■ Dataset records
==*==

MNXR196536: reaction in the MetaNetX namespace

Reaction: FMNH2 + idramantone + 2 H(+) + O2 = FMN + 1-hydroxy-4-oxahomoadamantan-5-one + H2O
Mass and charge balanced.
Compounds:
- FMNH2 (MNXM1107623; chebi:57618), C17H21N4O9P, charge -2, SMILES CC1=C(C)C=C2C(=C1)NC1=C(NC(=O)NC1=O)N2C[C@H](O)[C@H](O)[C@H](O)COP(=O)([O-])[O-]
- idramantone (MNXM11853; chebi:48581), C10H14O2, charge 0, SMILES O=C1C2CC3CC1CC(O)(C3)C2
- H(+) (MNXM1; mnx:PROTON), H, charge 1, SMILES [H+]
- O2 (MNXM735438; chebi:15379), O2, charge 0, SMILES O=O
- FMN (MNXM1364147; chebi:17621), C17H21N4O9P, charge 0, SMILES CC1=C(C)C=C2C(=C1)N=C1C(=O)NC(=O)N=C1N2C[C@H](O)[C@H](O)[C@H](O)COP(=O)(O)O
- 1-hydroxy-4-oxahomoadamantan-5-one (MNXM9614; chebi:19051), C10H14O3, charge 0, SMILES O=C1OC2CC3CC1CC(O)(C3)C2
- H2O (WATER; mnx:WATER), H2O, charge 0, SMILES [H]O[H]

The same reaction in each source database:
- ModelSEED rxn44481: O2 + FMNH2 + 5-hydroxyadamantan-2-one = H2O + FMN + 1-hydroxy-4-oxahomoadamantan-5-one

==*==

■ Exercise prompt
Starting at the first line of the material above, reproduce each line exactly up to and including the line with "- H(+) (MNXM1;".

■ Exercise result
MNXR196536: reaction in the MetaNetX namespace

Reaction: FMNH2 + idramantone + 2 H(+) + O2 = FMN + 1-hydroxy-4-oxahomoadamantan-5-one + H2O
Mass and charge balanced.
Compounds:
- FMNH2 (MNXM1107623; chebi:57618), C17H21N4O9P, charge -2, SMILES CC1=C(C)C=C2C(=C1)NC1=C(NC(=O)NC1=O)N2C[C@H](O)[C@H](O)[C@H](O)COP(=O)([O-])[O-]
- idramantone (MNXM11853; chebi:48581), C10H14O2, charge 0, SMILES O=C1C2CC3CC1CC(O)(C3)C2
- H(+) (MNXM1; mnx:PROTON), H, charge 1, SMILES [H+]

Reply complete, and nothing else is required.